I know that many of you have been wondering about how I am able to share such wealth of experience with you all. Certainly the most pressing question is how I managed to meet all of these famous people and how I got caught up in it all. It's a funny story really. We won't start about who my parents were because you wouldn't believe me anyway.
We'll start when I was about 12, delivering newspapers one day to King Herod. He was usually inside at that time of day, mind you, but today he was standing outside in his Calvin Klein bathrobe drinking a cup of Indonesian darjeeling when he beckoned me over to receive the newspaper in his hands. "My, you have a nice neck," he commented as he saw me approach on my Nimbus 1999 bikestick (good year). "And you as well, Mr. Herod." I replied and intended to go on my way when he said "You know there's a fair tonight in Nineveh, right?" "No sir I didn't" I replied. "Well, shame that," he said "I hear there's to be a lot of pretty girls there.
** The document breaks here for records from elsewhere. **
- ATP + GDP ⇌ ADP + GTP in the cytosol. ATP:GDP phosphotransferase (EC 2.7.4.6), encoded by MASE_RS12830.
- H2O + AMP → Phosphate + Adenosine in the cytosol. Adenosine 5'-monophosphate phosphohydrolase (EC 3.1.3.5), encoded by MASE_RS02790 or MASE_RS18985.
- H2O + H+ + Adenosine → NH3 + Inosine in the cytosol. Adenosine aminohydrolase (EC 3.5.4.4), encoded by MASE_RS13635 and MASE_RS14600 and MASE_RS07220 and MASE_RS07180.
- H2O + AppppA → 2 ADP in the cytosol. P1,P4-bis(5'-adenosyl)-tetraphosphate nucleotidebisphosphohydrolase (EC 3.6.1.41), encoded by MASE_RS03135.
- H2O + GDP → Phosphate + 2 H+ + GMP in the cytosol. GDP phosphohydrolase (EC 3.6.1.5, 3.6.1.42, 3.6.1.6), encoded by MASE_RS01910.
- H2O + ADPribose → AMP + 2 H+ + ribose-5-phosphate in the cytosol. ADPribose ribophosphohydrolase (EC 3.6.1.13, 3.6.1.-, 3.6.1.21, 3.6.1.53), encoded by MASE_RS02620 and MASE_RS06680.
- ADP + trdrd → H2O + dADP + trdox in the cytosol. 2'-Deoxyadenosine 5'-diphosphate:oxidized-thioredoxin 2'-oxidoreductase (EC 1.17.4.1), encoded by MASE_RS10145 or MASE_RS10140.
- ATP + H+ + dAMP ⇌ ADP + dADP in the cytosol. ATP:dAMP phosphotransferase (EC 2.7.4.11, 2.7.4.3), encoded by MASE_RS12140.
- Pyruvate + dATP ⇌ Phosphoenolpyruvate + H+ + dADP in the cytosol. dATP:pyruvate 2-O-phosphotransferase (EC 2.7.1.40), encoded by MASE_RS11185.
- Pyruvate + dGTP ⇌ Phosphoenolpyruvate + H+ + dGDP in the cytosol. dGTP:pyruvate 2-O-phosphotransferase (EC 2.7.1.40), encoded by MASE_RS11185.
- ATP + H+ + dGMP ⇌ ADP + dGDP in the cytosol. ATP:(d)GMP phosphotransferase (EC 2.7.4.12, 2.7.4.8), encoded by MASE_RS00515.
- ATP + dGDP ⇌ ADP + dGTP in the cytosol. ATP:dGDP phosphotransferase (EC 2.7.4.6), encoded by MASE_RS12830.
- H2O + dGTP ⇌ Deoxyguanosine + Triphosphate in the cytosol. dGTP triphosphohydrolase (EC 3.1.5.1), encoded by MASE_RS10680.
- H2O + dGTP → PPi + 2 H+ + dGMP in the cytosol. 2'-Deoxyguanosine 5'-triphosphate diphosphohydrolase (EC 3.6.1.-, 3.6.1.19), encoded by MASE_RS03220.
- H2O + dGMP → Phosphate + Deoxyguanosine in the cytosol. 2'-Deoxyguanosine 5'-monophosphate phosphohydrolase (EC 3.1.3.5), encoded by MASE_RS02790 or (MASE_RS13850 and MASE_RS03610 and MASE_RS02025).
- ATP + dADP ⇌ ADP + dATP in the cytosol. ATP:dADP phosphotransferase (EC 2.7.4.6), encoded by MASE_RS12830.
- ATP + Sulfate ⇌ PPi + APS in the cytosol. ATP:sulfate adenylyltransferase (EC 2.7.7.4), encoded by MASE_RS05690 and MASE_RS05705.
- ATP + APS → ADP + 3-phosphoadenylylsulfate + H+ in the cytosol. ATP:adenylylsulfate 3'-phosphotransferase (EC 2.7.1.25), encoded by MASE_RS05690 or MASE_RS05700.
- Pyruvate + GTP → GDP + Phosphoenolpyruvate + H+ in the cytosol. GTP:pyruvate 2-O-phosphotransferase (EC 2.7.1.40), encoded by MASE_RS11185.
- ATP + GTP → AMP + 2 H+ + Guanosine 5'-triphosphate,3'-diphosphate in the cytosol. ATP:GTP 3'-diphosphotransferase (EC 2.7.6.5), encoded by MASE_RS03215 or MASE_RS00525.
- H2O + Guanosine 5'-triphosphate,3'-diphosphate → Phosphate + H+ + Guanosine 3',5'-bis(diphosphate) in the cytosol. Guanosine 3'-diphosphate 5'-triphosphate 5'-phosphohydrolase (EC 3.6.1.40, 3.6.1.11), encoded by MASE_RS02025.
- H2O + Guanosine 3',5'-bis(diphosphate) → PPi + GDP in the cytosol. guanosine-3',5'-bis(diphosphate) 3'-diphosphohydrolase (EC 3.1.7.2), encoded by MASE_RS00525.
- ATP → PPi + H+ + cAMP in the cytosol. ATP diphosphate-lyase (cyclizing; 3',5'-cyclic-AMP-forming) (EC 4.6.1.1), encoded by MASE_RS01580 and MASE_RS13470.
- H2O + cAMP ⇌ AMP + H+ in the cytosol. Adenosine 3',5'-phosphate 5'-nucleotidohydrolase (EC 3.1.4.17, 3.1.4.53), encoded by MASE_RS02630.
- H2O + dAMP → Phosphate + Deoxyadenosine in the cytosol. 2'-Deoxyadenosine 5'-monophosphate phosphohydrolase (EC 3.1.3.5), encoded by MASE_RS02790 or (MASE_RS13850 and MASE_RS03610 and MASE_RS02025).
- H2O + H+ + Deoxyadenosine → NH3 + Deoxyinosine in the cytosol. Deoxyadenosine aminohydrolase (EC 3.5.4.4), encoded by MASE_RS13635 and MASE_RS14600 and MASE_RS07220 and MASE_RS07180.
- H2O + GTP → PPi + 2 H+ + GMP in the cytosol. GTP diphosphohydrolase (diphosphate-forming) (EC 3.6.1.8, 3.6.1.19), encoded by MASE_RS03220.
- GDP + trdrd → H2O + dGDP + trdox in the cytosol. 2'-Deoxyguanosine 5'-diphosphate:oxidized-thioredoxin 2'-oxidoreductase (EC 1.17.4.1), encoded by (MASE_RS10225 and MASE_RS05855 and MASE_RS02035) or (MASE_RS10140 and MASE_RS10145).
- H2O + ATP → PPi + AMP + 2 H+ in the cytosol. ATP diphosphohydrolase (diphosphate-forming) (EC 3.6.1.8), encoded by MASE_RS03220.
- ATP + dIDP ⇌ ADP + dITP in the cytosol. ATP:dIDP phosphotransferase (EC 2.7.4.6), encoded by MASE_RS12830.
- H2O + dITP → PPi + 2 H+ + dIMP in the cytosol. 2'-Deoxyinosine-5'-triphosphate pyrophosphohydrolase (EC 3.6.1.-, 3.6.1.19), encoded by MASE_RS04010.
- ATP + H2O → ADP + Phosphate + H+ in the cytosol. ATP hydrolysis (EC 3.6.3.9, 3.6.1.5, 3.6.3.28, 3.6.3.39, 3.6.3.54, 3.6.4.4, 3.6.4.6, 3.6.3.24, 3.6.3.48, 3.6.3.37, 3.6.3.23, 3.6.3.8, 3.6.3.29, 3.6.4.9, 3.6.3.40, 3.6.3.31, 3.6.3.10, 3.6.4.3, 3.6.3.4, 3.6.3.16, 3.6.1.3, 3.6.4.13, 3.6.3.5, 3.6.1.15, 3.6.3.55, 3.6.3.12, 3.6.3.22, 3.6.4.11, 3.6.3.2, 3.6.3.15, 3.6.3.49, 3.6.3.36, 3.6.3.52, 3.6.3.32, 3.6.3.34, 3.6.3.19, 3.6.3.33, 3.6.3.26, 3.6.3.21, 3.6.3.18, 3.6.3.27, 3.6.3.11, 3.6.4.7, 3.6.3.3, 3.6.4.5, 3.6.4.8, 3.6.3.51, 3.6.3.17, 3.6.3.1, 3.6.3.30, 3.6.3.50, 3.6.3.42, 3.6.3.41, 3.6.3.43, 3.6.3.7, 3.6.3.46, 3.6.3.47, 3.6.1.8, 3.6.3.25, 3.6.3.38, 3.6.3.35, 3.6.3.20, 3.6.3.44, 3.6.4.1, 3.6.3.14, 3.6.4.10, 3.6.3.53, 3.6.4.2, 3.6.4.12, 3.6.3.6), no gene assigned.
- H2O + H+ + Adenine → NH3 + HYXN in the cytosol. Adenine aminohydrolase (EC 3.5.4.2), encoded by MASE_RS07180.
- H2O + ITP → PPi + 2 H+ + IMP in the cytosol. Inosine 5'-triphosphate pyrophosphohydrolase (EC 3.6.1.8, 3.6.1.-, 3.6.1.19), encoded by MASE_RS04010.
- ATP + IDP ⇌ ADP + ITP in the cytosol. ATP:IDP phosphotransferase (EC 2.7.4.6), encoded by MASE_RS12830.
- H2O + ITP → Phosphate + H+ + IDP in the cytosol. ITP phosphohydrolase (EC 3.6.1.-, 3.6.1.5, 3.6.1.15), encoded by MASE_RS18980 or MASE_RS18980.

Subsystem: Purine metabolism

You might want to show off your bikestick."
Well, since my bikestick was bitchin' (gold and obsidian lacquer, 13.25 in thrusting bow, 0 to 60 in 5.2 seconds) I considered his offer, and when the time came to make the decision I decided to go. Well, as I got there, you see, Zeus was raining firey inferno all over the damned place so I decided to go somewhere else to show off my bitchin' bikestick. See, I had heard St. Adolphus discussing a new contest that the Iroquois were having on the banks of the river Tiber, with the first prize being a brand new tasty donut.
If you know anything about me then you know that I love donuts. So I took my bikestick over there and asked them what the contest was. As it happened, Tecumseh had just finished coding Windows Vista and the contest was to run an application on his new operating system that was made before the year 2005. It was at that moment that I realized how difficult this was going to be.
It took me 3 weeks, but I'd finally written a work-around to let 'Minesweeper' run. Tecumseh could hardly believe it, but he handed over that delicious, delicious, now 3 week old donut. Tingling with anticipation I ate it and it turns out that it had magical powers. The power bestowed upon me was the ability to turn Sharpie pens another color. Well this was a delicious surprise, and so I set off to find my fortune.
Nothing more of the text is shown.